EXERCISE DESCRIPTION:
In the entries below, the lines from the one with "2 6-7-Dimethyl-8--1-D-ribityllumazine +" through the one with "ATP + FMN ->" are to be copied exactly; both ends count.

[Stored data entries]
•••••

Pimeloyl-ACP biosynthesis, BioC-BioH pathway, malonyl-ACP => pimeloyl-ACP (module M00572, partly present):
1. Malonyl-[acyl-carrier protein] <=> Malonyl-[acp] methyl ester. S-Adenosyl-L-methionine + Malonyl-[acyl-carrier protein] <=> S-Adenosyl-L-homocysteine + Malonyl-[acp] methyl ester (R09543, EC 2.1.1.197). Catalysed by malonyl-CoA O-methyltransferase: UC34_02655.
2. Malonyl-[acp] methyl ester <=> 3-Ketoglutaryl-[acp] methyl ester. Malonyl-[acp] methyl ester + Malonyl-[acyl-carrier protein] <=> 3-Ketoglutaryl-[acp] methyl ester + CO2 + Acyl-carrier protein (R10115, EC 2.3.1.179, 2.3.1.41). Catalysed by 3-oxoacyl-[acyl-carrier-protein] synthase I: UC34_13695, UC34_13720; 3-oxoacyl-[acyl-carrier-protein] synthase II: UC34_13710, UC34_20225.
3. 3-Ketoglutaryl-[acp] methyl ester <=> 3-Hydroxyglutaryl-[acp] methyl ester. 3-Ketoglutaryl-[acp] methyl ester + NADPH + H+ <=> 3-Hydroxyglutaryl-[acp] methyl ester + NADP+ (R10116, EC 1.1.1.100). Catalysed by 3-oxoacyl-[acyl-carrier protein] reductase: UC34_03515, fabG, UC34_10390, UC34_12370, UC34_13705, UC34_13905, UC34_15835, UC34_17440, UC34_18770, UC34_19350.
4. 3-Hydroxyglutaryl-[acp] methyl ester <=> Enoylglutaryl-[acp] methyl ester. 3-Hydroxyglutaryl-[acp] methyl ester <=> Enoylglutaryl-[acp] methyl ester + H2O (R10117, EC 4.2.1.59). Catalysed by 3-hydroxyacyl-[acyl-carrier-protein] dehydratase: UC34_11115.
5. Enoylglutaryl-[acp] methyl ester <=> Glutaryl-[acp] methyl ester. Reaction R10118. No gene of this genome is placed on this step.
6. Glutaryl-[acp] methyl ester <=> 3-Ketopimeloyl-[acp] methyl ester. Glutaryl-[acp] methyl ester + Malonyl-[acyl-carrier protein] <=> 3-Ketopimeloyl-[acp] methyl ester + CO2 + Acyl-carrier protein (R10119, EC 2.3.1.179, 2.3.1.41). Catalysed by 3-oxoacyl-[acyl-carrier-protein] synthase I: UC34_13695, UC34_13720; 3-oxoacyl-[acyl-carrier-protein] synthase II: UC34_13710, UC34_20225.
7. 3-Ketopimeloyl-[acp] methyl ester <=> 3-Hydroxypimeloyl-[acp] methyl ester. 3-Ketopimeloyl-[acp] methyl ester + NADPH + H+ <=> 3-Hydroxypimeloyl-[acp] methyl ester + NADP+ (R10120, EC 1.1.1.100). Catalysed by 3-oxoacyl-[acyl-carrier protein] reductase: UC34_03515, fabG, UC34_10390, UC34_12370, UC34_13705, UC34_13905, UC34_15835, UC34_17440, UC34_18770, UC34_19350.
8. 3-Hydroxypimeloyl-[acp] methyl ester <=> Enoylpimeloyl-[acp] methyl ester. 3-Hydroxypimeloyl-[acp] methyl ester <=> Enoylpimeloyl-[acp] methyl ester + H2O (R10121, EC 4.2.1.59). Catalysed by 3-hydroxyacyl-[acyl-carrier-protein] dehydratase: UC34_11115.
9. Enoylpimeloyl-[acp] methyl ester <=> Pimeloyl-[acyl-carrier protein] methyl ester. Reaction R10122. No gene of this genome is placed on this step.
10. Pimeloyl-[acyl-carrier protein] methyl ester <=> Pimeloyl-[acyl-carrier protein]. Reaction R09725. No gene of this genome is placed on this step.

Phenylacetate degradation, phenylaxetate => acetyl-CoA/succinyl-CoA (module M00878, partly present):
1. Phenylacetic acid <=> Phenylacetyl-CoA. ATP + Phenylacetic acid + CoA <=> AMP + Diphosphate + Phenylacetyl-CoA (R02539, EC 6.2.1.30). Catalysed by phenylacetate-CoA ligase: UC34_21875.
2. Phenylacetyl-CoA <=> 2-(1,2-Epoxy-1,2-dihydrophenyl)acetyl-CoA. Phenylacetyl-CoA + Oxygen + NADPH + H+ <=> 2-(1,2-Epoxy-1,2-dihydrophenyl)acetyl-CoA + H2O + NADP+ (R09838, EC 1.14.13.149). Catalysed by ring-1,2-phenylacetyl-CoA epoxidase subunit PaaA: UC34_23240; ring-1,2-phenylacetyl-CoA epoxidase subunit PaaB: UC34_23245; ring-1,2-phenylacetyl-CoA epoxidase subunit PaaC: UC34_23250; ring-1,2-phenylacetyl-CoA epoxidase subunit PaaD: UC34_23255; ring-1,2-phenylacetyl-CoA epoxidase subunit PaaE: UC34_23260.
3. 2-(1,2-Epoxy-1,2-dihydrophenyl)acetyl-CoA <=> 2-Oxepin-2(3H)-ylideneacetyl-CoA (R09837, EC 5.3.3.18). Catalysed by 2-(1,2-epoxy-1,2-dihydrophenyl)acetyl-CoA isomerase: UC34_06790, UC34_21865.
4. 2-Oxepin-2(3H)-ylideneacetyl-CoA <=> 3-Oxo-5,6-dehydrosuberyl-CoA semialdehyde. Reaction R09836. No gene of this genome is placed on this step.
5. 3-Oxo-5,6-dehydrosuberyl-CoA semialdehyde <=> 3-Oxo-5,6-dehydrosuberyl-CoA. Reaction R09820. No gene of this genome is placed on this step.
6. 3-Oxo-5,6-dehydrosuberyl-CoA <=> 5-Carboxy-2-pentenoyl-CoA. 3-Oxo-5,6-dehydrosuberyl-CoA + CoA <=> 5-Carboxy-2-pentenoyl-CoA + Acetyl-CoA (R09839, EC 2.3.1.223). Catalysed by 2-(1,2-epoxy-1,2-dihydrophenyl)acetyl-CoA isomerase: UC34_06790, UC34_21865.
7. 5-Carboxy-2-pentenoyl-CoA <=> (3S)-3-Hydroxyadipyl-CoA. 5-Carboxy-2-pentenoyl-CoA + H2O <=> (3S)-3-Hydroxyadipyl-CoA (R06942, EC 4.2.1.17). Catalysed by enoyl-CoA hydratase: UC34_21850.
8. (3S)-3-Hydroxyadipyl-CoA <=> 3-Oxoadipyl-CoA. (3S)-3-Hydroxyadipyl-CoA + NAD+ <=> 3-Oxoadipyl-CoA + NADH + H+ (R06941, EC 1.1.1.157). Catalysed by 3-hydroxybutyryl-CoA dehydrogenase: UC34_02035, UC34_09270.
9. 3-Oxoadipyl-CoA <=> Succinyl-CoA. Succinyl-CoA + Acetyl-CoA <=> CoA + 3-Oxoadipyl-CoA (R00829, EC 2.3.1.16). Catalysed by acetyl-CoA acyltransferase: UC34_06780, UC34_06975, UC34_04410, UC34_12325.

•••••

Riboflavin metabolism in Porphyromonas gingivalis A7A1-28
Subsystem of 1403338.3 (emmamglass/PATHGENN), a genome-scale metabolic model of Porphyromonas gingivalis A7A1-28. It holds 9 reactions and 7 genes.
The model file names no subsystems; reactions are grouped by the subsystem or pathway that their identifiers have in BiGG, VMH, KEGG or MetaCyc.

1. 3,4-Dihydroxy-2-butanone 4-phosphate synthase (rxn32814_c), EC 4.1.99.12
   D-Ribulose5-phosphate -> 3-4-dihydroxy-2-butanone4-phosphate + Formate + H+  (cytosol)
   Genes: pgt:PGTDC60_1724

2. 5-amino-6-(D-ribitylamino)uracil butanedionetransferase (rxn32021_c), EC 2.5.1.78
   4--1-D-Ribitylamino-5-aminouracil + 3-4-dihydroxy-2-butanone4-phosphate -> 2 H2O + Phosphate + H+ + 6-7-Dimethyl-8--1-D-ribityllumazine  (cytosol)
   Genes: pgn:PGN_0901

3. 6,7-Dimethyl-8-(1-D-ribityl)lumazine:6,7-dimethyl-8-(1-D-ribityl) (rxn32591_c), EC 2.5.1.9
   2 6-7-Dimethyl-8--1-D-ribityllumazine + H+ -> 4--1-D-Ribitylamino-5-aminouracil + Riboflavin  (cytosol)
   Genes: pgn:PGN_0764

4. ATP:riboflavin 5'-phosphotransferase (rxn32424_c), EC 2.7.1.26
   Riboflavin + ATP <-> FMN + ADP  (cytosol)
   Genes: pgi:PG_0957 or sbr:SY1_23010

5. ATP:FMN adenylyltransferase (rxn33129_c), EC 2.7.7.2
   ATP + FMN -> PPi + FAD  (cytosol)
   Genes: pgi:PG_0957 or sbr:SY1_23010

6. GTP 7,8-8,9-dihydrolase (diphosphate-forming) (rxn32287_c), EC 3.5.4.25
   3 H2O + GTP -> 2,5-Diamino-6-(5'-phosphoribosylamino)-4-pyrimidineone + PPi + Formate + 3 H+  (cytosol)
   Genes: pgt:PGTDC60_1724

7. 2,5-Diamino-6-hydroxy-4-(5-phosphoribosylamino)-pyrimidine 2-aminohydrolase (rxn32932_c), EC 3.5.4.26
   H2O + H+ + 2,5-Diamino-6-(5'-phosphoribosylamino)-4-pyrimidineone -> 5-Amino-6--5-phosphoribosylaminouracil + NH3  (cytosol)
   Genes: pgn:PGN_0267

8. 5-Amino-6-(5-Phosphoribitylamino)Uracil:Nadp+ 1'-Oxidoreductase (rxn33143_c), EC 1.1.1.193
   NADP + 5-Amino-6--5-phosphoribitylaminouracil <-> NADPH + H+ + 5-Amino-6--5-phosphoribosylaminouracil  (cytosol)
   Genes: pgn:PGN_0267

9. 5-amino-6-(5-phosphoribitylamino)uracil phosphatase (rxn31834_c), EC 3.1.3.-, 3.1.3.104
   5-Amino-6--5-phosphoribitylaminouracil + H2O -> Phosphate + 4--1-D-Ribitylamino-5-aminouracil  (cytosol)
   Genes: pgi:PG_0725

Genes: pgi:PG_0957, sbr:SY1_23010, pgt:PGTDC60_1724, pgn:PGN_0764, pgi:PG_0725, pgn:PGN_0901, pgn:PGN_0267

•••••

EXPECTED ANSWER:
   2 6-7-Dimethyl-8--1-D-ribityllumazine + H+ -> 4--1-D-Ribitylamino-5-aminouracil + Riboflavin  (cytosol)
   Genes: pgn:PGN_0764

4. ATP:riboflavin 5'-phosphotransferase (rxn32424_c), EC 2.7.1.26
   Riboflavin + ATP <-> FMN + ADP  (cytosol)
   Genes: pgi:PG_0957 or sbr:SY1_23010

5. ATP:FMN adenylyltransferase (rxn33129_c), EC 2.7.7.2
   ATP + FMN -> PPi + FAD  (cytosol)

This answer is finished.